WORK REQUIRED:
At the line that includes "- NFIA_052150: actin-related", begin writing out the entries below exactly, and continue through the last line without adding anything.

MATERIAL TO PROCESS:
━━━━━━━━━━━━━━━━━━━━━━━━━━━━━━
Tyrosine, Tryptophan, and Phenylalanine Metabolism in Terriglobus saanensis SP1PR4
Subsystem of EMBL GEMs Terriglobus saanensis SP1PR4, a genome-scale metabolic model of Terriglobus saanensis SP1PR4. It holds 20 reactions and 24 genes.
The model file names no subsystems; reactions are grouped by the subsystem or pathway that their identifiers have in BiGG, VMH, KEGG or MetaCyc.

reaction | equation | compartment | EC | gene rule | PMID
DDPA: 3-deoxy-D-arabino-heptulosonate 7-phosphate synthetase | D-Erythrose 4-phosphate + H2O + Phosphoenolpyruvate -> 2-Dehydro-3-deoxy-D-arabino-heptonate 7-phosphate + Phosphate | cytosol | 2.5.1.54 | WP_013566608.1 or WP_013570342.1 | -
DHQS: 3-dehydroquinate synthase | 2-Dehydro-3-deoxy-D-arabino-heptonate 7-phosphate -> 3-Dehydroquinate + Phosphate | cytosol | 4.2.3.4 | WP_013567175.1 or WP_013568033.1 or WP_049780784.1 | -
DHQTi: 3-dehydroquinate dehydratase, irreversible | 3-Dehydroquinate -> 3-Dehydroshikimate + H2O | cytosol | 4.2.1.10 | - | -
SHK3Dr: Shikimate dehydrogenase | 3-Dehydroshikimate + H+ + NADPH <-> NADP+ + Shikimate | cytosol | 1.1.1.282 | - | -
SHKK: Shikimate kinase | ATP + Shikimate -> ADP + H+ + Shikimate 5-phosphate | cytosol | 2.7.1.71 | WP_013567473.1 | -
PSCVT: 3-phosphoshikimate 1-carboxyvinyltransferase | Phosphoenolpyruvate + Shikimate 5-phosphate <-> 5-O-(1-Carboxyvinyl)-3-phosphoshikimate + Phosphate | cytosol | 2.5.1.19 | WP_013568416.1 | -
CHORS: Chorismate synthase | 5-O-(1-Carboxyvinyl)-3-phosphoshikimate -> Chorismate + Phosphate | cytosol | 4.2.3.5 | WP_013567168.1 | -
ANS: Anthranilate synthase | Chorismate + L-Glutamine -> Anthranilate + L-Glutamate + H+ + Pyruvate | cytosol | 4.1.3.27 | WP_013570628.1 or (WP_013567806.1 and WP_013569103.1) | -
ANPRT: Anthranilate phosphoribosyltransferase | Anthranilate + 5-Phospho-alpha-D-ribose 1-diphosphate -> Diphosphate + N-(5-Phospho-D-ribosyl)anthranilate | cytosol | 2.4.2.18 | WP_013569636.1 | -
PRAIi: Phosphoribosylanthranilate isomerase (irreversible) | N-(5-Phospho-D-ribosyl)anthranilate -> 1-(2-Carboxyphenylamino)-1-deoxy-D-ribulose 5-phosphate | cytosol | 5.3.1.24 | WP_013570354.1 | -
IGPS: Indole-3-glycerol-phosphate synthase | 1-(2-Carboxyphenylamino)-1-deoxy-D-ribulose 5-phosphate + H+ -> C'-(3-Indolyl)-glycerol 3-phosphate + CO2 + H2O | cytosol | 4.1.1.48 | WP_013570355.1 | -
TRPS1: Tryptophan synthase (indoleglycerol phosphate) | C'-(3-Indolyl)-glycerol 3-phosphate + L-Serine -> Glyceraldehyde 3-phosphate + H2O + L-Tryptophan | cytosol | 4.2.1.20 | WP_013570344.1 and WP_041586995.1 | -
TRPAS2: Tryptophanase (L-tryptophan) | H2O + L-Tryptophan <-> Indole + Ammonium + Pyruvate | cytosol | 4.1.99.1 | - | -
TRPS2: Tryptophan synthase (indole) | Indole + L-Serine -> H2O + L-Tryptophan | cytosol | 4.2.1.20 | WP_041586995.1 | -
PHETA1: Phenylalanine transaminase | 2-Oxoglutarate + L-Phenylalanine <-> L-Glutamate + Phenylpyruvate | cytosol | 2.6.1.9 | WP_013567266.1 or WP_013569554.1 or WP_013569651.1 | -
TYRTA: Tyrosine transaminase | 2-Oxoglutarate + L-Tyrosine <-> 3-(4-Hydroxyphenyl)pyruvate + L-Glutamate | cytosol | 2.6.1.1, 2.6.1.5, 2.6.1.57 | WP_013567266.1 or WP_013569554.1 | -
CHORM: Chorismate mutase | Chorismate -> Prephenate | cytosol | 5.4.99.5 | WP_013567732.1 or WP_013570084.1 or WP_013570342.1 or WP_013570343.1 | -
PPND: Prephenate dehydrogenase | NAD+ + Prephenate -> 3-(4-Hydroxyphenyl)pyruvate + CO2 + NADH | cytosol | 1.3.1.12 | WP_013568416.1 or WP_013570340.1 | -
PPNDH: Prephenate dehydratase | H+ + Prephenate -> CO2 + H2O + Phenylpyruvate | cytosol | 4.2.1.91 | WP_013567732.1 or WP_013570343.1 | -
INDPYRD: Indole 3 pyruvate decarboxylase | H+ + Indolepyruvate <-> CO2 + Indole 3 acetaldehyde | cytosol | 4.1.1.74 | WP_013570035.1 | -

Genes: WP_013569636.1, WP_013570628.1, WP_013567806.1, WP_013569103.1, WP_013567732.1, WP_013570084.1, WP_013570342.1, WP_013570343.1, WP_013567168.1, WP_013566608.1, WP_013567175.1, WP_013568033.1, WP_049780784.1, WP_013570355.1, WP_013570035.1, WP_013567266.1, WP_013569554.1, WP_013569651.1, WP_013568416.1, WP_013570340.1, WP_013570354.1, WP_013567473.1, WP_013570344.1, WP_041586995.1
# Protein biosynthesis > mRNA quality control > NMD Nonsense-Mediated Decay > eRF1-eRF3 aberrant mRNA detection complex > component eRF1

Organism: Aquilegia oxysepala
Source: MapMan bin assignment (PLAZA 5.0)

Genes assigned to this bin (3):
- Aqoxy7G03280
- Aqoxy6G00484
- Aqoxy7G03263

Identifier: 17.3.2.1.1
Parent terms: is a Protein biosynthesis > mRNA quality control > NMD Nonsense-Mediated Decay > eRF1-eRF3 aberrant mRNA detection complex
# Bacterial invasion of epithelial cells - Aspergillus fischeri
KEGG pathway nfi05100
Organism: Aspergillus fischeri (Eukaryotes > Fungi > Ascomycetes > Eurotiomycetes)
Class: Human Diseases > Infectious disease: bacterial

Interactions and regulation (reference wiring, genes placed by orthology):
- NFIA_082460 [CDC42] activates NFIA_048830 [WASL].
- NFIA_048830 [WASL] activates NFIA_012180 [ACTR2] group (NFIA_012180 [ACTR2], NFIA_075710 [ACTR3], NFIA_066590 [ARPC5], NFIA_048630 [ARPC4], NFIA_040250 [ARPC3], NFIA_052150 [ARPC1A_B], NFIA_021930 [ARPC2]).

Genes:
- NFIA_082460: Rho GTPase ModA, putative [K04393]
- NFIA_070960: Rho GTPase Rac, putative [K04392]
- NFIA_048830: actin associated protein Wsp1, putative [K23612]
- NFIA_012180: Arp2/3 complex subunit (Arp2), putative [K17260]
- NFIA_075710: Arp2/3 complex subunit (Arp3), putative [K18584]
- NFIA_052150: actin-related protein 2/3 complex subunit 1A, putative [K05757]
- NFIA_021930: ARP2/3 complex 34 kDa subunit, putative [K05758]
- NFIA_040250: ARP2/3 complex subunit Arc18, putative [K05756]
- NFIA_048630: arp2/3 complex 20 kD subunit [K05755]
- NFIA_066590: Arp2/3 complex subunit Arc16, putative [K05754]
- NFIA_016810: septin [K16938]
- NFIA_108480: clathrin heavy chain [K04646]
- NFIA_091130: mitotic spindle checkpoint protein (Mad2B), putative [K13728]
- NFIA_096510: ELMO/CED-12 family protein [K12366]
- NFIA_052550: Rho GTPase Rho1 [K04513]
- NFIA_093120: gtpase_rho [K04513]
━━━━━━━━━━━━━━━━━━━━━━━━━━━━━━
TASK RESPONSE:
- NFIA_052150: actin-related protein 2/3 complex subunit 1A, putative [K05757]
- NFIA_021930: ARP2/3 complex 34 kDa subunit, putative [K05758]
- NFIA_040250: ARP2/3 complex subunit Arc18, putative [K05756]
- NFIA_048630: arp2/3 complex 20 kD subunit [K05755]
- NFIA_066590: Arp2/3 complex subunit Arc16, putative [K05754]
- NFIA_016810: septin [K16938]
- NFIA_108480: clathrin heavy chain [K04646]
- NFIA_091130: mitotic spindle checkpoint protein (Mad2B), putative [K13728]
- NFIA_096510: ELMO/CED-12 family protein [K12366]
- NFIA_052550: Rho GTPase Rho1 [K04513]
- NFIA_093120: gtpase_rho [K04513]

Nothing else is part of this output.